In active cases, it is also important to analyze further between SSNS and SRNS cases. However, our study findings showed that serum neopterin level was elevated in children with nephrotic syndrome compared to healthy children, but not significantly different between children with SSNS and SRNS. This is concordant with a study Uwaezuoke et al (3) which found no difference in neopterin levels between steroid-sensitive and steroid-resistant nephrotic syndrome. Neopterin, one of the markers of disease activity was useful in diagnosing active nephrotic syndrome as its level reflects T-cells function (25). However, neopterin was unable to differentiate steroid-resistant from steroid-sensitive patients, nor to predict prognoses (16). It is suggested from a study by Oda et al, that the steroid therapy (which primarily classified patients into SSNS and SRNS) may decrease the increasing production of neopterin which supposedly occurred, by normalizing disturbed T-cell function (17).

In this study, serum neopterin level was found to be negatively associated with serum albumin level. This is concordant to a previous study by Lhee HY et al. (26). A negative correlation might be explained as albumin is one of the proteins whose level decreases upon progressivity of the inflammation process (27), in which the neopterin level would rise.
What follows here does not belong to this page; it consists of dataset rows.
Organism: Homo sapiens
Source: Enrichr library LINCS L1000 Chem Pert
Set type: genes differentially expressed after treatment with a drug or compound
Resource: https://clue.io/

Up-regulated or higher (199):
ABCA4, ABI2, ACOX1, ACTG1, ACTL7A, ADAM12, ADAM23, ADCY9, AHCYL2, AKIRIN2-AS1, ALDH1L1, ALDH3A1, ALDH3A2, ALG12, ALG8, ALX3, AMACR, ANAPC5, ANK2, AOX1, AP2B1, AP2S1, APEH, APOE, APOOL,
ARHGAP19, ARHGAP22, ARHGEF3, ARIH1, ASB6, ATF5, ATP1B1, ATRX, ATXN2L, AVIL, BCL2L10, BCLAF1, BDH2, BHLHE40, BICD2, BRD3OS, BTF3P11, CA4, CACNB2, CACYBP, CAD, CAPN9, CAPZB, CASP6, CCDC144A,
CCDC15, CCL25, CCND1, CCR9, CD28, CD58, CDC14A, CDC40, CDH3, CDK13, CDK4, CEP76, CHAC1, CLN8, COL1A1, CPD, CPNE6, CPOX, CROCCP3, CTF1, CXCR4, CYP2E1, DDX18, DGAT1, DGCR6L,
DGCR8, DICER1, DLEC1, DLGAP4, DNASE1L2, DOK4, DOK5, DPT, DSG2, DSTNP2, DTL, DYRK2, EDEM2, EFNB2, EN1, EPRS1, FAM153A, FGFR2, FHL5, FKBP1A, FMO3, GAL, GALNT3, GART, GAS7,
GCLC, GET1, GFAP, GGT1, GGTLC1, GPATCH1, GTF3C2, GTPBP8, GYS1, HDAC6, HDGFL3, HECW1, HFE, HLF, HRAS, HSPH1, HUNK, HUS1, IDUA, IGLV6-57, IL17RC, IMPG1, INTS9, INVS, IPPK,
ITGA7, ITPK1, JAK3, KAZN, KCNN4, KCNQ2, KDM4A, KLHL27, KRT4, KRT5, LDLRAP1, LINC01565, LMX1B, MAGOHB, MAPRE3, MBD3, MELK, MLEC, MRPS12, MYO15B, NCR1, NOTCH1, NOVA2, NPM1, NPTN,
NR0B1, NR0B2, NTRK2, PATJ, PAXBP1, PCLAF, PDE3B, PGAM1, PLPBP, PLS1, PMM2, POLR2I, POU4F2, PPP1CA, PPP2R2D, PRAF2, PRPF18, PTGES, PTK2B, PTMA, PTPRF, PVR, QPCTL, RAB3GAP1, RBM12B,
RNF34, RUSF1, RUVBL1, SH3BP5, SMC1A, SYDE1, SYNRG, TAPBPL, TAX1BP1, TBC1D1, TCP10L, TFAP2A, TGFB2, TIMP3, TJAP1, TM9SF1, TMEM50A, UBE2C, VPS35L, WFDC8, WNT6, ZNF813, ZNF814, ZNF816

Down-regulated or lower (161):
ABCC3, ABCD1, ADAM18, ADAM3A, ADAM5, ADCK2, ADCY2, ADSS2, AKT1, ALG6, ALPL, AMPD2, ANGEL2, ANK3, ANXA11, AP3D1, APC2, ARHGDIA, ARRB2, ASB1, ASCC3, ASS1, ATP2B4, ATP4A, ATP6V0E1,
AXIN1, B9D1, BABAM2, BCLAF1, BRD4, BTC, BTD, BTN3A1, C11orf71, C14orf93, C2CD2, C6orf120, CALR, CAPN3, CASQ2, CBLB, CCDC25, CCDC59, CCDC81, CCL18, CCNC, CCNF, CCPG1, CD44, CD55,
CD7, CD86, CDH15, CDK16, CDKN1C, CDKN2A, CDKN2D, CDSN, CFLAR, CHD9, CHML, CHRNA4, CILP, CLEC7A, CLSTN1, CMAHP, COPE, CPS1, CREM, CSGALNACT2, CTAG2, CTDP1, CTDSP1, CTNND1, CTR9,
CXCR3, CXXC1, CYP1A1, DAXX, DHRS7B, DICER1, DNAJC22, DRAM1, DSC3, DUSP4, EID1, EIF3M, ELAVL4, ELOC, ESRRA, ESS2, EVA1B, FGA, FGFR1, FIRRM, FLAD1, FN1, FNDC4, FOS, FXR1,
GADD45B, GALE, GAPDH, GATD3, GGA1, GMFB, GNAS, GORASP2, GPATCH8, GRM1, GUK1, GULP1, GUSBP11, HAUS6, HAX1, HCG4, HGS, IDH3G, ISL1, KIFBP, LBR, LCOR, MAPK13, MAST2, MCUR1,
ME2, MEF2C, NALF2, NFATC4, NIBAN1, NKAPD1, NOP14-AS1, NTRK2, PDE4DIP, PHC1, PIGB, PPAT, PRCP, PSMC4, RALGDS, RETREG2, REX1BD, RFNG, RPN1, SLC2A6, SLC37A4, SLCO5A1, SNX6, SOX11, SPDEF,
SSBP2, ST3GAL5, STAT5B, TIMELESS, TIMM17B, TMEM268, TOR1A, TVP23B, UBE2J1, WDR83OS, XBP1

Gene list: CPC006 HA1E 24H-perhexiline maleate-10.0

This study has several limitations. Other confounding factors affecting serum VEGF and neopterin levels, such as polymorphism, were within the limitation of this study. A larger study involving more subjects and several centers is needed to confirm the findings of this study.

CONCLUSION

Serum VEGF and neopterin levels were higher in children with nephrotic syndrome compared to healthy children. There were no differences in serum VEGF and neopterin levels between steroid-sensitive and steroid-resistant nephrotic syndrome groups. Serum VEGF level was positively correlated with UACR while serum neopterin level was negatively correlated with serum albumin level.